# BRIEF:
From the entries below, return only the lines starting at the one that contains "UDP-N-acetylglucosamine + Anteisoheptadecanoyllipoteichoic" and ending at the one that contains "(S)-2-methylbutanoyl-CoA:oxygen 2,3-oxidoreductase |", exactly as they stand.

# SUPPLIED DATA:
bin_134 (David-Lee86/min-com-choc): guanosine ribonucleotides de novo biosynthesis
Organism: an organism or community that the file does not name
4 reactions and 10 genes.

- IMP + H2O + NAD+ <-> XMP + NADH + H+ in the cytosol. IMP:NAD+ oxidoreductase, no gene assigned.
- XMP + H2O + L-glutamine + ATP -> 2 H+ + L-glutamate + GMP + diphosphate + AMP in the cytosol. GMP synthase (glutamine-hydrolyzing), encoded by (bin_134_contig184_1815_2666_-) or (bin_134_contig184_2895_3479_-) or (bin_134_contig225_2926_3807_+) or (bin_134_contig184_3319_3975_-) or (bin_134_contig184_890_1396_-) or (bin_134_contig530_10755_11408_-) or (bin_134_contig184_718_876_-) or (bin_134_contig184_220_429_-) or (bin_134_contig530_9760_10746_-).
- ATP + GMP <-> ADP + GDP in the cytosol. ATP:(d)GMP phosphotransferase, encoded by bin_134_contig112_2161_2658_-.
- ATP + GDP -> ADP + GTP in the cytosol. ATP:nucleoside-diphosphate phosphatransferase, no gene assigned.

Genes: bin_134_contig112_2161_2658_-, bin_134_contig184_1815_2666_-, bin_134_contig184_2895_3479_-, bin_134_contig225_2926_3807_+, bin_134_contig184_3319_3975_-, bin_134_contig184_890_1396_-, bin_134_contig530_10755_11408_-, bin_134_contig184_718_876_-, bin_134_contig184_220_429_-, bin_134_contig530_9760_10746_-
* * *
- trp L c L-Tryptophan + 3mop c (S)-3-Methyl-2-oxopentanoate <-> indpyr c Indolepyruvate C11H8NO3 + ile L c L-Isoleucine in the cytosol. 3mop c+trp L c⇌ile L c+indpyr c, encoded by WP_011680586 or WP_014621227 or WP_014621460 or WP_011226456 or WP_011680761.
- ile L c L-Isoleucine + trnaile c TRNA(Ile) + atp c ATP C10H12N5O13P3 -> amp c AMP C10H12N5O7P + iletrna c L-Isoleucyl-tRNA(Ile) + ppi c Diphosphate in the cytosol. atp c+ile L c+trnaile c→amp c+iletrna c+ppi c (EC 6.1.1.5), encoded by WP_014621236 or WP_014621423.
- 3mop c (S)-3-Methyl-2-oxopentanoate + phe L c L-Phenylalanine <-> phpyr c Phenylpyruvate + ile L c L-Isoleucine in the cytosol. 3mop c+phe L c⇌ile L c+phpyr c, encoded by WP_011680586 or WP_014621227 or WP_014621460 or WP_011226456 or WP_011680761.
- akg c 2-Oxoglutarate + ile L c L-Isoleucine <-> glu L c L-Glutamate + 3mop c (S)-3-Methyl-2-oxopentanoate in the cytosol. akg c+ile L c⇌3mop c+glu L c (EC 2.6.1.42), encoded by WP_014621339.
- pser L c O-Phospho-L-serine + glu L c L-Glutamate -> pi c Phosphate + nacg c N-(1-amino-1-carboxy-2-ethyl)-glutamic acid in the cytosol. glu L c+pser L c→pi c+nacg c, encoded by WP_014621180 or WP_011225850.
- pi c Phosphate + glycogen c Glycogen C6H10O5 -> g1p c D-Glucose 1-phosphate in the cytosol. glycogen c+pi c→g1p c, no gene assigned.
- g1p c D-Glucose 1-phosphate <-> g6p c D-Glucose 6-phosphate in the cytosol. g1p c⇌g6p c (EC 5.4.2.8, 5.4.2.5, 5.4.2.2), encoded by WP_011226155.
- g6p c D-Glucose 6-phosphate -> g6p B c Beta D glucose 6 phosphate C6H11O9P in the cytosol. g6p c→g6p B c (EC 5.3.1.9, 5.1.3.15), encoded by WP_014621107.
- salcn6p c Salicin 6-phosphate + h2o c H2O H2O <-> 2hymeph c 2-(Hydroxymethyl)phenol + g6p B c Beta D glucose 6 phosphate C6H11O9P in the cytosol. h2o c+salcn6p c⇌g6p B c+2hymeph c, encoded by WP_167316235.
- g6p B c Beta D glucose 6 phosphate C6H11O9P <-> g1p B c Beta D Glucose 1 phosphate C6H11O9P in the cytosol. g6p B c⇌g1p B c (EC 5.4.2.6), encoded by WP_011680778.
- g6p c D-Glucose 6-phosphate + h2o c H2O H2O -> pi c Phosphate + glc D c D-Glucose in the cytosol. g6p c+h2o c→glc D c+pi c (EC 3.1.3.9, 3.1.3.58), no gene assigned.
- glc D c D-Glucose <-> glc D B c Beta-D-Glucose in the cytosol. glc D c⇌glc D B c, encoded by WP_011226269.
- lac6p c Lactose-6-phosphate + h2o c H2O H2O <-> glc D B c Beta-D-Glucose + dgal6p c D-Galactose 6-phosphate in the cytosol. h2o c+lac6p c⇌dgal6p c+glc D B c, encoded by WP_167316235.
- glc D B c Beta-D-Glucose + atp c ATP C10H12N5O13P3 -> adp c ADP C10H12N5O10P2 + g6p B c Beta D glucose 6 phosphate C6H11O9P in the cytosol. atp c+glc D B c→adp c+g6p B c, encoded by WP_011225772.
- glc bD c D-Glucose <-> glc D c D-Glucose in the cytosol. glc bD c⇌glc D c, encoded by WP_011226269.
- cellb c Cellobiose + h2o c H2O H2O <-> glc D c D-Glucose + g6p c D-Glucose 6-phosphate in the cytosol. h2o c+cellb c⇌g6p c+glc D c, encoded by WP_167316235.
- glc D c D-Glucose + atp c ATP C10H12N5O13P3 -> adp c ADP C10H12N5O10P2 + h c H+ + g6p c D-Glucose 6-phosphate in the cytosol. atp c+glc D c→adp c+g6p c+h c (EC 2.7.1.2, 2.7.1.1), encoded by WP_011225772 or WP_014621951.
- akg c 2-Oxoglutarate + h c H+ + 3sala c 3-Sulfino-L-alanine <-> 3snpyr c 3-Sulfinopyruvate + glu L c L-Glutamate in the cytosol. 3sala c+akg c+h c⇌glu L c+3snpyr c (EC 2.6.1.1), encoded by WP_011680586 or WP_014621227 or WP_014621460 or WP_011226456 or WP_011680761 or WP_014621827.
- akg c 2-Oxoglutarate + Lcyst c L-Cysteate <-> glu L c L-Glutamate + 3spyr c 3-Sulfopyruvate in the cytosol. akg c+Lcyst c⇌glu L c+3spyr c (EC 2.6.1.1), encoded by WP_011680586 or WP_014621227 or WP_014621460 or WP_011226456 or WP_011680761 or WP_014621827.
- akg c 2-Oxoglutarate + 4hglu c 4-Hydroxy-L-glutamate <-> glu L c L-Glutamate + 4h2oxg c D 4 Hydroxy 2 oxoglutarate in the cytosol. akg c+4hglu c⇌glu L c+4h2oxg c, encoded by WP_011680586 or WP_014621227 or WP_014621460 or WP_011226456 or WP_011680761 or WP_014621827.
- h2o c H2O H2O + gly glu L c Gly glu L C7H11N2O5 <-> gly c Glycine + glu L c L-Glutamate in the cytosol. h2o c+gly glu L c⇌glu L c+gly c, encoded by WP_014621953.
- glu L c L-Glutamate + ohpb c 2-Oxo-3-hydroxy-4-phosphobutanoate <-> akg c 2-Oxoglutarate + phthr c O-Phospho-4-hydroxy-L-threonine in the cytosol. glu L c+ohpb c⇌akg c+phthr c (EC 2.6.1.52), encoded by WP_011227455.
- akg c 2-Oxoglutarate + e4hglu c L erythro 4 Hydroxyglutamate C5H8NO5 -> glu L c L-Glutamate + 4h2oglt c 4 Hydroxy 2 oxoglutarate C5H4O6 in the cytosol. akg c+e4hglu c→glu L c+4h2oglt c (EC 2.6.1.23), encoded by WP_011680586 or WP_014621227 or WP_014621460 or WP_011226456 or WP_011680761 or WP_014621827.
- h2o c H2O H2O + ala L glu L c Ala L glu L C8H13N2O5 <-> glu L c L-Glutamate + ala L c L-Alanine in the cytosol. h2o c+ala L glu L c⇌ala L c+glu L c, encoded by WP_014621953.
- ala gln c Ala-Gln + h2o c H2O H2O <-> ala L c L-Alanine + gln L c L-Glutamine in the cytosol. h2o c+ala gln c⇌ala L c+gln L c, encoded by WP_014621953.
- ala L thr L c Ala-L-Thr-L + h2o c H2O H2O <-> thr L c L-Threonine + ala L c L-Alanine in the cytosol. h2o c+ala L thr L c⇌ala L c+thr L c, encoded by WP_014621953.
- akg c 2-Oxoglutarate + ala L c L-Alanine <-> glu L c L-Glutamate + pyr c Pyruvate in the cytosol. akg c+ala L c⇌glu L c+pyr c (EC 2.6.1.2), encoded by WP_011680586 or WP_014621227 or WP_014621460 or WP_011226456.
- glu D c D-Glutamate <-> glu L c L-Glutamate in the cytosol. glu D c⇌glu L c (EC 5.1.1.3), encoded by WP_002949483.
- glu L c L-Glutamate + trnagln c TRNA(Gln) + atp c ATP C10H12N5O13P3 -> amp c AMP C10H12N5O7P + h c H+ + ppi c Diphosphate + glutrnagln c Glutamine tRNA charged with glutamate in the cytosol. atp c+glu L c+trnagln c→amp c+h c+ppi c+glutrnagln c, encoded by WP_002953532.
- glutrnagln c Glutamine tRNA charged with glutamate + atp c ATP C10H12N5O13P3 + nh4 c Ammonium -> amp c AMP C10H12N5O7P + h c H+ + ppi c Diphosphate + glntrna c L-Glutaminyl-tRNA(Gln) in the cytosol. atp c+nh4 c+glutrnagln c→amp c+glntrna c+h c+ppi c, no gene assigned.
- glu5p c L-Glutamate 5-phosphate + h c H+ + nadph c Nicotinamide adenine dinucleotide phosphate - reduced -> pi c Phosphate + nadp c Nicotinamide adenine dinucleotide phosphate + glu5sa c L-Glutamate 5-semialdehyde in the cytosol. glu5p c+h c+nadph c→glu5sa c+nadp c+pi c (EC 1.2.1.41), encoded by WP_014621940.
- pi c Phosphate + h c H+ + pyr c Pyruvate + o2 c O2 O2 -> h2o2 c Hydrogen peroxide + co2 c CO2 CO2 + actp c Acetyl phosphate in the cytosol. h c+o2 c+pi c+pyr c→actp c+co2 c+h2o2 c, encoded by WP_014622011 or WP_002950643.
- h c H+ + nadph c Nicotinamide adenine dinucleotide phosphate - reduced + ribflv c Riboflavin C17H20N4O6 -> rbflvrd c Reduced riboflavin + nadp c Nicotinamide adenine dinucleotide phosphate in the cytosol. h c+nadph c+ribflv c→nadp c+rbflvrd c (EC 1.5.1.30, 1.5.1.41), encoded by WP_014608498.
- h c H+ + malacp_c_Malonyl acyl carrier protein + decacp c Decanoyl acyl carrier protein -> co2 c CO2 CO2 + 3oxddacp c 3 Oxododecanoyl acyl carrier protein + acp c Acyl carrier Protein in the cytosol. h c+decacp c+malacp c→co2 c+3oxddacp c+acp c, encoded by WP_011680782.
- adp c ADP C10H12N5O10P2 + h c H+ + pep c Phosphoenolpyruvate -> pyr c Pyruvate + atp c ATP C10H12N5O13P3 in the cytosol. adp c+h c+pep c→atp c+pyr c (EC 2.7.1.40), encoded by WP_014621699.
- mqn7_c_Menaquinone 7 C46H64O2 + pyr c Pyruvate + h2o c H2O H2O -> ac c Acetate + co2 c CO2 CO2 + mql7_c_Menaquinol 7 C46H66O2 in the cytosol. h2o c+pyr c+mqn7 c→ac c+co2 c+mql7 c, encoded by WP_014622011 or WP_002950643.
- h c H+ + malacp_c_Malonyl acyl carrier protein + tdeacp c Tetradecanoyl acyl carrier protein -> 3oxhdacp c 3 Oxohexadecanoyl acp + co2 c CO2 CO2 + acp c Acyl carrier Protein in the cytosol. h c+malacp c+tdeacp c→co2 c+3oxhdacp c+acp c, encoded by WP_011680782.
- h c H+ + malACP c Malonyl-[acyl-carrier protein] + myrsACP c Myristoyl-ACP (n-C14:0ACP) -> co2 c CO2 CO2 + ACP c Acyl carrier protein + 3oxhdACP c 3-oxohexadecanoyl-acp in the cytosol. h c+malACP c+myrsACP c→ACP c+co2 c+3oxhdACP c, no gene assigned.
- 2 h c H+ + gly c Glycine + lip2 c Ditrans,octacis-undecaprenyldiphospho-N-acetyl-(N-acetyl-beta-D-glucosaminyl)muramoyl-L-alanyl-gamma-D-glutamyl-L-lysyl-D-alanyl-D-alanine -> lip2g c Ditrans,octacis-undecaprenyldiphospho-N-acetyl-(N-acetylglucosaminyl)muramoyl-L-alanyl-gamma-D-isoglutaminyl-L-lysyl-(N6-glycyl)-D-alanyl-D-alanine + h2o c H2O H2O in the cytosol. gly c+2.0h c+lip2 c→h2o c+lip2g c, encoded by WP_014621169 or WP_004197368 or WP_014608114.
--
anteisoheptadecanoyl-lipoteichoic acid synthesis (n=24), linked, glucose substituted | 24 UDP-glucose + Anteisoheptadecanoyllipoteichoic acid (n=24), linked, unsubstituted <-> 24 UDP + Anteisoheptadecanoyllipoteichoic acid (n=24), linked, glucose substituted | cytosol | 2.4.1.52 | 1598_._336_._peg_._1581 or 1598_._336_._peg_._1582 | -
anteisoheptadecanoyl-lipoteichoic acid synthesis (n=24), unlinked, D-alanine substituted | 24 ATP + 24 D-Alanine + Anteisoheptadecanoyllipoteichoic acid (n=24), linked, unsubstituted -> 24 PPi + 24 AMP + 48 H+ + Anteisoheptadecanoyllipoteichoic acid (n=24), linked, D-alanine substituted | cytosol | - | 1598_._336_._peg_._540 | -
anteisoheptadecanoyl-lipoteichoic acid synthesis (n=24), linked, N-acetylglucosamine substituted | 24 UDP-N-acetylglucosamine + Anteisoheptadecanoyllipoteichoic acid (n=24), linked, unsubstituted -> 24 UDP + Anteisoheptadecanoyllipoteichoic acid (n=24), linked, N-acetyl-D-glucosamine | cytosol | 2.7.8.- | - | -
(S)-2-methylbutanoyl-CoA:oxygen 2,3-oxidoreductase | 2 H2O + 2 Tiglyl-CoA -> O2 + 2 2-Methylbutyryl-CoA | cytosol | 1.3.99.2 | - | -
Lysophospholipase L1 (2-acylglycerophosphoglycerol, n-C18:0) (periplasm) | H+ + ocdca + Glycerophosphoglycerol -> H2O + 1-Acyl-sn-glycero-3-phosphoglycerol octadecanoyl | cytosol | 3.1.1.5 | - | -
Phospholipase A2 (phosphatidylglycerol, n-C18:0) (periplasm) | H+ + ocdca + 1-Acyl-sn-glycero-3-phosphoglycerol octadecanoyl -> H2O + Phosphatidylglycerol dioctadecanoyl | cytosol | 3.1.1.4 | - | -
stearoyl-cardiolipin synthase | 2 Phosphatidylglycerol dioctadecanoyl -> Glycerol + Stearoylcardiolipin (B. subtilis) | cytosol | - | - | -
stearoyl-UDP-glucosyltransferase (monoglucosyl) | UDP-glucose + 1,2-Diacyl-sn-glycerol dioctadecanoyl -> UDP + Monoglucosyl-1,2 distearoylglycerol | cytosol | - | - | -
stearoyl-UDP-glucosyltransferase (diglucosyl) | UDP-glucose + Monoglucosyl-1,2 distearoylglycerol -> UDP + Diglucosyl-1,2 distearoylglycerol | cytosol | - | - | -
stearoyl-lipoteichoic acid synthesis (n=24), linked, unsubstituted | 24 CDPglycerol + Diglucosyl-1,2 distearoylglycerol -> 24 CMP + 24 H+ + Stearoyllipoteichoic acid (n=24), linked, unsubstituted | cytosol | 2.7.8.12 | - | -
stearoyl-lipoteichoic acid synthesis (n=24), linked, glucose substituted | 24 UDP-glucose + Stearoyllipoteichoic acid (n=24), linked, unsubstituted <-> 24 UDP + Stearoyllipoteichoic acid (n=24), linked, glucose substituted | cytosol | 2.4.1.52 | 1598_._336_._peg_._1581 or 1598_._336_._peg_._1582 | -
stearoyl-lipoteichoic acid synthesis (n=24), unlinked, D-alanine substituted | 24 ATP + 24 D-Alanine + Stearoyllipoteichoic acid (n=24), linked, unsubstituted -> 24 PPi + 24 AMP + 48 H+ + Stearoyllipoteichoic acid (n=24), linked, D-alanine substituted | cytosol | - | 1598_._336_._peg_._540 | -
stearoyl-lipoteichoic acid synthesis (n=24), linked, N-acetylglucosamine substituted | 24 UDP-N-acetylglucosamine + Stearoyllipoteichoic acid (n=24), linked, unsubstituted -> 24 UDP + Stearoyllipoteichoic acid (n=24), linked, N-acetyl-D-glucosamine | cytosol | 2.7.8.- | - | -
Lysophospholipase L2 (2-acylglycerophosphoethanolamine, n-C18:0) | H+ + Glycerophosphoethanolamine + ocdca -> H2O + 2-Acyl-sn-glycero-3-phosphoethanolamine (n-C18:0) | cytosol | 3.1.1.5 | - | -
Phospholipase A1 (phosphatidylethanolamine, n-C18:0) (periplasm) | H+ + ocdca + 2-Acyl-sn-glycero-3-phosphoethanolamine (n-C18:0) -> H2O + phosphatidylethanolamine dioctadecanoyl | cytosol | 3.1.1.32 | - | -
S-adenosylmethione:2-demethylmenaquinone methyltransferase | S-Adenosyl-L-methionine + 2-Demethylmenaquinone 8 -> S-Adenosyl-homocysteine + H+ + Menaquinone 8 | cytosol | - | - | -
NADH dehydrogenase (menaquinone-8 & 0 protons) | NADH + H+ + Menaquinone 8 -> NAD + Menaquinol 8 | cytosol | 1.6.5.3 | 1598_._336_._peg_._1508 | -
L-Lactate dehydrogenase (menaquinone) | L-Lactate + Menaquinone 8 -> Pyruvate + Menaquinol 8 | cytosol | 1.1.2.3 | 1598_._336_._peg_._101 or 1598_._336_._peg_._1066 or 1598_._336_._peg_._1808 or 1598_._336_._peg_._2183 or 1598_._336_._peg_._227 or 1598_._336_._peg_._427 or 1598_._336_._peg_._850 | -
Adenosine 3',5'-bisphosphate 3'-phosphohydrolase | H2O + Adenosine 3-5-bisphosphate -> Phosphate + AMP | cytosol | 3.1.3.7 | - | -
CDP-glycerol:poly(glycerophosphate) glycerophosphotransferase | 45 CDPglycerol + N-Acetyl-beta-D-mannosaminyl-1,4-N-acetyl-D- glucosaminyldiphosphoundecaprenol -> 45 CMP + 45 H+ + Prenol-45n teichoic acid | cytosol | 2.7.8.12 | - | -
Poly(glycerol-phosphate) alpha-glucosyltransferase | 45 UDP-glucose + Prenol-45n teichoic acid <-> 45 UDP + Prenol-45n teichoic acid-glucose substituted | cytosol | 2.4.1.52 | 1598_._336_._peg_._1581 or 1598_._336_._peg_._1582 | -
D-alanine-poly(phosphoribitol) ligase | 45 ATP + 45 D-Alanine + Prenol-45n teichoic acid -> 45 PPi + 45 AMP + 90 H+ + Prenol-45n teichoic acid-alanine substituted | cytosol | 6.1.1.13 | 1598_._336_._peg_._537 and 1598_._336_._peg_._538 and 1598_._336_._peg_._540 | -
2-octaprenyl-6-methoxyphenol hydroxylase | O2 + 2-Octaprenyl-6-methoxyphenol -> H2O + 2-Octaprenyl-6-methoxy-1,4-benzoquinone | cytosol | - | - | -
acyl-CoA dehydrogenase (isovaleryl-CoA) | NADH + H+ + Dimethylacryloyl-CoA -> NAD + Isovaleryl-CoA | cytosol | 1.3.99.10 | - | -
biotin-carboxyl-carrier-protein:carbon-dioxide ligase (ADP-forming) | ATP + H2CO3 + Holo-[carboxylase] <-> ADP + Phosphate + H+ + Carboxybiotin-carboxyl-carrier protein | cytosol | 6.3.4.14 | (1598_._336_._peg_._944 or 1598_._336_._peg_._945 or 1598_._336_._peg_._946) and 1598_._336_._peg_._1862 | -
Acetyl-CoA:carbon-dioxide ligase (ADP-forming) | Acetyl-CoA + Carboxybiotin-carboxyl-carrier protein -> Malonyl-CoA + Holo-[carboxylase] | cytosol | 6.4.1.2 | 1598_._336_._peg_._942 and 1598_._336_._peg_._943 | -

# SOLUTION TO THE EXERCISE:
anteisoheptadecanoyl-lipoteichoic acid synthesis (n=24), linked, N-acetylglucosamine substituted | 24 UDP-N-acetylglucosamine + Anteisoheptadecanoyllipoteichoic acid (n=24), linked, unsubstituted -> 24 UDP + Anteisoheptadecanoyllipoteichoic acid (n=24), linked, N-acetyl-D-glucosamine | cytosol | 2.7.8.- | - | -
(S)-2-methylbutanoyl-CoA:oxygen 2,3-oxidoreductase | 2 H2O + 2 Tiglyl-CoA -> O2 + 2 2-Methylbutyryl-CoA | cytosol | 1.3.99.2 | - | -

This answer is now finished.